Here’s another message you may or may not hear frequently: Tell your doctor about everything you are taking. Certain HIV meds interact dangerously with prescription pills, over-the-counter medication, street drugs, herbal remedies or nutritional supplements—decreasing the effectiveness of your meds or even worsening their side effects. Once you list everything you take—and what you want to keep taking—you and your doctor can decide whether a different HIV combo might suit you better.
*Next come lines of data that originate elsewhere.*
LOC103840805, LOC103840809, LOC103840828, LOC103840834, LOC103840835, LOC103840841, LOC103840845, LOC103840891, LOC103840895, LOC103840900, LOC103840906, LOC103840922, LOC103840935, LOC103840945, LOC103840963, LOC103840970, LOC103840971, LOC103840977, LOC103840978, LOC103841017, LOC103841048, LOC103841052, LOC103841057, LOC103841058, LOC103841059,
LOC103841060, LOC103841086, LOC103841092, LOC103841101, LOC103841103, LOC103841104, LOC103841116, LOC103841121, LOC103841125, LOC103841129, LOC103841131, LOC103841148, LOC103841150, LOC103841157, LOC103841159, LOC103841160, LOC103841161, LOC103841163, LOC103841170, LOC103841174, LOC103841176, LOC103841194, LOC103841216, LOC103841225, LOC103841233,
LOC103841235, LOC103841236, LOC103841246, LOC103841248, LOC103841283, LOC103841284, LOC103841285, LOC103841286, LOC103841287, LOC103841288, LOC103841294, LOC103841311, LOC103841319, LOC103841334, LOC103841336, LOC103841338, LOC103841346, LOC103841367, LOC103841377, LOC103841379, LOC103841396, LOC103841405, LOC103841409, LOC103841415, LOC103841421,
LOC103841426, LOC103841437, LOC103841452, LOC103841462, LOC103841465, LOC103841469, LOC103841500, LOC103841505, LOC103841515, LOC103841516, LOC103841528, LOC103841529, LOC103841540, LOC103841550, LOC103841551, LOC103841554, LOC103841555, LOC103841557, LOC103841572, LOC103841579, LOC103841599, LOC103841631, LOC103841636, LOC103841646, LOC103841649,
LOC103841652, LOC103841656, LOC103841661, LOC103841675, LOC103841684, LOC103841693, LOC103841694, LOC103841699, LOC103841705, LOC103841707, LOC103841713, LOC103841718, LOC103841722, LOC103841727, LOC103841749, LOC103841764, LOC103841765, LOC103841784, LOC103841797, LOC103841801, LOC103841818, LOC103841840, LOC103841842, LOC103841843, LOC103841853,
LOC103841855, LOC103841858, LOC103841891, LOC103841897, LOC103841903, LOC103841904, LOC103841912, LOC103841916, LOC103841919, LOC103841921, LOC103841925, LOC103841927, LOC103841928, LOC103841929, LOC103841960, LOC103841977, LOC103841979, LOC103841992, LOC103841995, LOC103841998, LOC103842015, LOC103842037, LOC103842040, LOC103842045, LOC103842048,
LOC103842049, LOC103842050, LOC103842054, LOC103842056, LOC103842057, LOC103842058, LOC103842060, LOC103842067, LOC103842068, LOC103842074, LOC103842079, LOC103842082, LOC103842090, LOC103842092, LOC103842098, LOC103842112, LOC103842116, LOC103842117, LOC103842122, LOC103842126, LOC103842129, LOC103842133, LOC103842140, LOC103842144, LOC103842157,
MapMan bin: Protein homeostasis > ubiquitin-proteasome system > ubiquitin-fold protein conjugation > UFM conjugation > UFM-conjugation E2 protein
Species: Lotus japonicus
Database: MapMan bin assignment (PLAZA 5.0)
Identifier: 19.2.2.6.3
Parent terms: is a Protein homeostasis > ubiquitin-proteasome system > ubiquitin-fold protein conjugation > UFM conjugation

Genes assigned to this bin (1):
- Lj1g0026792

It sounds like a lot to think about, but when it comes to HIV, having more choices to make means eventually arriving at a more closely tailored fit. Consider what you need most from your meds—and what will keep you loyal to them—and work with your doctor to find a combo that fits.



IS ONCE-DAILY SAFE?
In Gilead’s Study 934, more than 500 HIVers new to HIV meds took either once-daily Viread/Emtriva (the drugs in Truvada) or twice- daily Combivir (AZT/Epivir), both with Sustiva. After 48 weeks, 80% in the Viread/Emtriva arm had undetectable viral loads, com---pared with 70% in the Combivir arm. Both regimens worked well suppressing HIV, so how to explain the difference? Answer: More people stopped taking the Combivir combo due to side effects.




CAN I LOSE THE LIPO?
Several studies have shown that Reyataz doesn’t boost blood fats like other similar drugs, which may reduce the risk of heart disease. In the SWAN trial, more than 400 HIVers who switched from a boosted PI (in most cases Kaletra) to once-daily Reyataz kept their viral load low—and as a bonus saw their bad LDL cholesterol drop by 12% and their triglycerides fall by 33% after 48 weeks.